C Total returns would have been lower had certain expenses not been reduced during the periods shown.
D Calculated based on average shares outstanding during the period.
E Amounts do not include the portfolio activity of the Underlying Funds.
F For the period June 23, 2005 (commencement of operations) to February 28, 2006.
G Expense ratios reflect operating expenses of the Fund. Expenses before reductions do not reflect amounts contractually reimbursed by the investment adviser and do not represent the amount paid by the Fund during periods when reimbursements occur. Expenses net of contractual waivers reflect expenses after reimbursement by the investment adviser. Expenses net of all reductions represent the net expenses paid by the Fund. Fees and expenses of the Underlying Funds are not included in the Fund's annualized ratios. The Fund indirectly bears its proportionate share of the expenses of the Underlying Funds.

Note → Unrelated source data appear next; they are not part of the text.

14-methyl-3-hydroxy-hexa-decanoyl-ACP hydro-lyase | 14-methyl-3-hydroxy-hexa-decanoyl-ACP → 14-methyl-trans-hexa-dec-2-enoyl-ACP + H2O | cytosol | 4.2.1.59 | - | -
14-methyl-trans-hexa-dec-2-enoyl-ACPNAD+ oxidoreductase (A-specific) | 14-methyl-trans-hexa-dec-2-enoyl-ACP + H+ + NADH → 14-methyl-hexa-decanoyl-ACP + NAD+ | cytosol | 1.3.1.9 | HMPREF9608_RS02630 | -
10-methyl-trans-undec-2-enoyl-ACPNAD+ oxidoreductase (A-specific) | 10-methyl-trans-undec-2-enoyl-ACP + H+ + NADH → 10-methyl-undecanoyl-ACP + NAD+ | cytosol | 1.3.1.9 | HMPREF9608_RS02630 | -
10-methyl-undecanoyl-ACPmalonyl-[acyl-carrier-protein] C-acyltransferase (decarboxylating) | 10-methyl-undecanoyl-ACP + H+ + Malonyl-[acyl-carrier protein] → 12-methyl-3-oxo-tridecanoyl-ACP + acyl carrier protein + CO2 | cytosol | 2.3.1.41 | HMPREF9608_RS08235 and HMPREF9608_RS08245 | -
12-methyl-3-oxo-tridecanoyl-ACPNADP+ oxidoreductase | 12-methyl-3-oxo-tridecanoyl-ACP + H+ + NADPH ⇌ 12-methyl-3-hydroxy-tridecanoyl-ACP + NADP+ | cytosol | 1.1.1.100 | HMPREF9608_RS02635 or HMPREF9608_RS00770 or HMPREF9608_RS04165 | -
12-methyl-trans-tridec-2-enoyl-ACPNAD+ oxidoreductase (A-specific) | 12-methyl-trans-tridec-2-enoyl-ACP + H+ + NADH → 12-methyl-tridecanoyl-ACP + NAD+ | cytosol | 1.3.1.9 | HMPREF9608_RS02630 | -
12-methyl-tridecanoyl-ACPmalonyl-[acyl-carrier-protein] C-acyltransferase (decarboxylating) | 12-methyl-tridecanoyl-ACP + H+ + Malonyl-[acyl-carrier protein] → 14-methyl-3-oxo-pentadecanoyl-ACP + acyl carrier protein + CO2 | cytosol | 2.3.1.41 | HMPREF9608_RS08245 and HMPREF9608_RS08235 | -
14-methyl-3-oxo-pentadecanoyl-ACPNADP+ oxidoreductase | 14-methyl-3-oxo-pentadecanoyl-ACP + H+ + NADPH ⇌ 14-methyl-3-hydroxy-pentadecanoyl-ACP + NADP+ | cytosol | 1.1.1.100 | HMPREF9608_RS00770 or HMPREF9608_RS04165 or HMPREF9608_RS02635 | -
14-methyl-trans-pentadec-2-enoyl-ACPNAD+ oxidoreductase (A-specific) | 14-methyl-trans-pentadec-2-enoyl-ACP + H+ + NADH → 14-methyl-pentadecanoyl-ACP + NAD+ | cytosol | 1.3.1.9 | HMPREF9608_RS02630 | -
4-methyl-trans-pent-2-enoyl-ACPNAD+ oxidoreductase (A-specific) | 4-methyl-trans-pent-2-enoyl-ACP + H+ + NADH → 4-methyl-pentanoyl-ACP + NAD+ | cytosol | 1.3.1.9 | HMPREF9608_RS02630 | -
4-methyl-pentanoyl-ACPmalonyl-[acyl-carrier-protein] C-acyltransferase (decarboxylating) | 4-methyl-pentanoyl-ACP + H+ + Malonyl-[acyl-carrier protein] → 6-methyl-3-oxo-heptanoyl-ACP + acyl carrier protein + CO2 | cytosol | 2.3.1.41 | HMPREF9608_RS08235 and HMPREF9608_RS08245 | -
6-methyl-3-oxo-heptanoyl-ACPNADP+ oxidoreductase | 6-methyl-3-oxo-heptanoyl-ACP + H+ + NADPH ⇌ 6-methyl-3-hydroxy-heptanoyl-ACP + NADP+ | cytosol | 1.1.1.100 | HMPREF9608_RS02635 or HMPREF9608_RS00770 or HMPREF9608_RS04165 | -
6-methyl-trans-hept-2-enoyl-ACPNAD+ oxidoreductase (A-specific) | 6-methyl-trans-hept-2-enoyl-ACP + H+ + NADH → 6-methyl-heptanoyl-ACP + NAD+ | cytosol | 1.3.1.9 | HMPREF9608_RS02630 | -
6-methyl-heptanoyl-ACPmalonyl-[acyl-carrier-protein] C-acyltransferase (decarboxylating) | 6-methyl-heptanoyl-ACP + H+ + Malonyl-[acyl-carrier protein] → 8-methyl-3-oxo-nonanoyl-ACP + acyl carrier protein + CO2 | cytosol | 2.3.1.41 | HMPREF9608_RS08235 and HMPREF9608_RS08245 | -
8-methyl-3-oxo-nonanoyl-ACPNADP+ oxidoreductase | 8-methyl-3-oxo-nonanoyl-ACP + H+ + NADPH ⇌ 8-methyl-3-hydroxy-nonanoyl-ACP + NADP+ | cytosol | 1.1.1.100 | HMPREF9608_RS04165 or HMPREF9608_RS00770 or HMPREF9608_RS02635 | -
8-methyl-trans-non-2-enoyl-ACPNAD+ oxidoreductase (A-specific) | 8-methyl-trans-non-2-enoyl-ACP + H+ + NADH → 8-methyl-nonanoyl-ACP + NAD+ | cytosol | 1.3.1.9 | HMPREF9608_RS02630 | -
8-methyl-nonanoyl-ACPmalonyl-[acyl-carrier-protein] C-acyltransferase (decarboxylating) | 8-methyl-nonanoyl-ACP + H+ + Malonyl-[acyl-carrier protein] → 10-methyl-3-oxo-undecanoyl-ACP + acyl carrier protein + CO2 | cytosol | 2.3.1.41 | HMPREF9608_RS08245 and HMPREF9608_RS08235 | -
10-methyl-3-oxo-undecanoyl-ACPNADP+ oxidoreductase | 10-methyl-3-oxo-undecanoyl-ACP + H+ + NADPH ⇌ 10-methyl-3-hydroxy-undecanoyl-ACP + NADP+ | cytosol | 1.1.1.100 | HMPREF9608_RS02635 or HMPREF9608_RS04165 or HMPREF9608_RS00770 | -
3-hydroxyacyl-CoA dehydratase (3-hydroxybutanoyl-CoA) | (S)-3-hydroxybutanoyl-CoA(4-) ⇌ crotonoyl-CoA(4-) + H2O | cytosol | 4.2.1.17 | WP_002515985.1 | -
3-hydroxyacyl-CoA dehydratase (3-hydroxyisobutyryl-CoA) | 2-Methylprop-2-enoyl-CoA + H2O → (S)-3-Hydroxyisobutyryl-CoA | cytosol | 4.2.1.17 | WP_002515985.1 | -
3-hydroxyacyl-CoA dehydratase (3-hydroxyoctanoyl-CoA) | (S)-3-Hydroxyoctanoyl-CoA ⇌ H2O + trans-Oct-2-enoyl-CoA | cytosol | 4.2.1.17 | WP_002515985.1 | -
3-hydroxyacyl-CoA dehydratase (3-hydroxydecanoyl-CoA) | (S)-3-Hydroxydecanoyl-CoA ⇌ trans-Dec-2-enoyl-CoA + H2O | cytosol | 4.2.1.17 | WP_002515985.1 | -
3-hydroxyacyl-CoA dehydratase (3-hydroxydodecanoyl-CoA) | (S)-3-Hydroxydodecanoyl-CoA ⇌ trans-Dodec-2-enoyl-CoA + H2O | cytosol | 4.2.1.17 | WP_002515985.1 | -
3-hydroxyacyl-CoA dehydratase (3-hydroxytetradecanoyl-CoA) | (S)-3-Hydroxytetradecanoyl-CoA ⇌ H2O + trans-Tetradec-2-enoyl-CoA | cytosol | 4.2.1.17 | WP_002515985.1 | -
3-hydroxyacyl-CoA dehydratase (3-hydroxyhexadecanoyl-CoA) | (S)-3-Hydroxyhexadecanoyl-CoA ⇌ H2O + trans-Hexadec-2-enoyl-CoA | cytosol | 4.2.1.17 | WP_002515985.1 | -
2-Methylprop-2-enoyl-CoA (2-Methylbut-2-enoyl-CoA) | 2-methylcrotonoyl-CoA(4-) + H2O ⇌ (2S,3S)-3-hydroxy-2-methylbutanoyl-CoA(4-) | cytosol | 4.2.1.17 | WP_002515985.1 | -
Fatty-Acid- Coenzyme A Ligase (Tetradecanoate) | ATP + CoA + tetradecanoate (n-C14:0) → AMP + Diphosphate + Tetradecanoyl-CoA (n-C14:0CoA) | cytosol | 6.2.1.3 | HMPREF9608_RS01190 or HMPREF9608_RS11255 or HMPREF9608_RS02970 | -
C160 Fatty Acid Activation | ATP + CoA + Hexadecanoate (n-C16:0) → AMP + Palmitoyl-CoA (n-C16:0CoA) + Diphosphate | cytosol | 6.2.1.3 | HMPREF9608_RS01190 or HMPREF9608_RS11255 or HMPREF9608_RS02970 | -
Fatty-Acid- Coenzyme A Ligase (Hexadecenoate) | ATP + CoA + Hexadecenoate (n-C16:1) ⇌ AMP + Hexadecenoyl-CoA (n-C16:1CoA) + Diphosphate | cytosol | - | HMPREF9608_RS11255 or HMPREF9608_RS01190 or HMPREF9608_RS02970 | -
C180 Fatty Acid Activation | ATP + CoA + octadecanoate (n-C18:0) → AMP + Diphosphate + Stearoyl-CoA (n-C18:0CoA) | cytosol | 6.2.1.3 | HMPREF9608_RS02970 or HMPREF9608_RS01190 or HMPREF9608_RS11255 | -
C181 Fatty Acid Activation | ATP + CoA + octadecenoate (n-C18:1) → AMP + Octadecenoyl-CoA (n-C18:1CoA) + Diphosphate | cytosol | 6.2.1.3 | HMPREF9608_RS01190 or HMPREF9608_RS11255 or HMPREF9608_RS02970 | -
fatty-acid--CoA ligase (ANTEISO15) | ATP + CoA + Fatty acid (Anteiso-C15:0) ⇌ fa4coa,Anteiso-C15:0 CoA Anteisopentadecanoyl-CoA + AMP + Diphosphate | cytosol | 6.2.1.3 | HMPREF9608_RS11255 or HMPREF9608_RS01190 or HMPREF9608_RS02970 | -
fatty-acid--CoA ligase (ANTEISO17) | ATP + CoA + Fatty acid (Anteiso-C17:0) ⇌ fa12coa,Anteiso-C17:0 CoA Anteisoheptadecanoyl-CoA + AMP + Diphosphate | cytosol | 6.2.1.3 | HMPREF9608_RS02970 or HMPREF9608_RS11255 or HMPREF9608_RS01190 | -
fatty-acid--CoA ligase (ISO14) | ATP + CoA + Fatty acid (Iso-C14:0) ⇌ AMP + fa1coa,Iso-C14:0 CoA Isotetradecanoyl-CoA + Diphosphate | cytosol | 6.2.1.3 | HMPREF9608_RS11255 or HMPREF9608_RS01190 or HMPREF9608_RS02970 | -
fatty-acid--CoA ligase (ISO15) | ATP + CoA + Fatty acid (Iso-C15:0) ⇌ AMP + fa3coa,Iso-C15:0 CoA Isopentadecanoyl-CoA + Diphosphate | cytosol | 6.2.1.3 | HMPREF9608_RS02970 or HMPREF9608_RS01190 or HMPREF9608_RS11255 | -
fatty-acid--CoA ligase (ISO16) | ATP + CoA + Fatty acid (iso-C16:0) ⇌ AMP + fa6coa,Iso-C16:0 CoA Isohexadecanoyl-CoA + Diphosphate | cytosol | 6.2.1.3 | HMPREF9608_RS02970 or HMPREF9608_RS01190 or HMPREF9608_RS11255 | -
fatty-acid--CoA ligase (ISO17) | ATP + CoA + Fatty acid (Iso-C17:0) ⇌ AMP + fa11coa, Iso-C17:0 CoA Isoheptadecanoyl-CoA + Diphosphate | cytosol | 6.2.1.3 | HMPREF9608_RS02970 or HMPREF9608_RS01190 or HMPREF9608_RS11255 | -
beta-ketoacyl-ACP synthase | Acetyl-ACP + H+ + Malonyl-[acyl-carrier protein] → acyl carrier protein + Acetoacetyl-ACP + CO2 | cytosol | 2.3.1.41 | HMPREF9608_RS08235 and HMPREF9608_RS08245 | -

H Amount represents less than $.01 per share.
See accompanying notes which are an integral part of the financial statements.
Semiannual Report
Notes to Financial Statements
For the period ended August 31, 2006 (Unaudited)
1. Significant Accounting Policies.
PAS Small Cap Fund of Funds (the Fund) is a fund of Fidelity Rutland Square Trust (the trust), an open-end management investment company organized as a Delaware statutory trust. The Fund invests in unaffiliated mutual funds (the Underlying Funds) and operates under Section 10(d) of the Investment Company Act of 1940. The Fund's investments in the Underlying Funds were not subject to front-end sales charges or contingent deferred sales charges. The Fund is offered exclusively to clients of Strategic Advisers, Inc. (Strategic Advisers), an affiliate of Fidelity Management and Research Company (FMR). The financial statements have been prepared in conformity with accounting principles generally accepted in the United States of America, which require management to make certain estimates and assumptions at the date of the financial statements. The following summarizes the significant accounting policies of the Fund:
Security Valuation. Net asset value per share is calculated as of the close of business of the New York Stock Exchange, normally 4:00 p.m. Eastern time. Investments in the Underlying Funds are valued at their net asset value each business day. If an Underlying Fund's net asset value is unavailable, shares of that fund may be valued by another method that the Board of Trustees believes reflects fair value in accordance with the Board's fair value pricing policies.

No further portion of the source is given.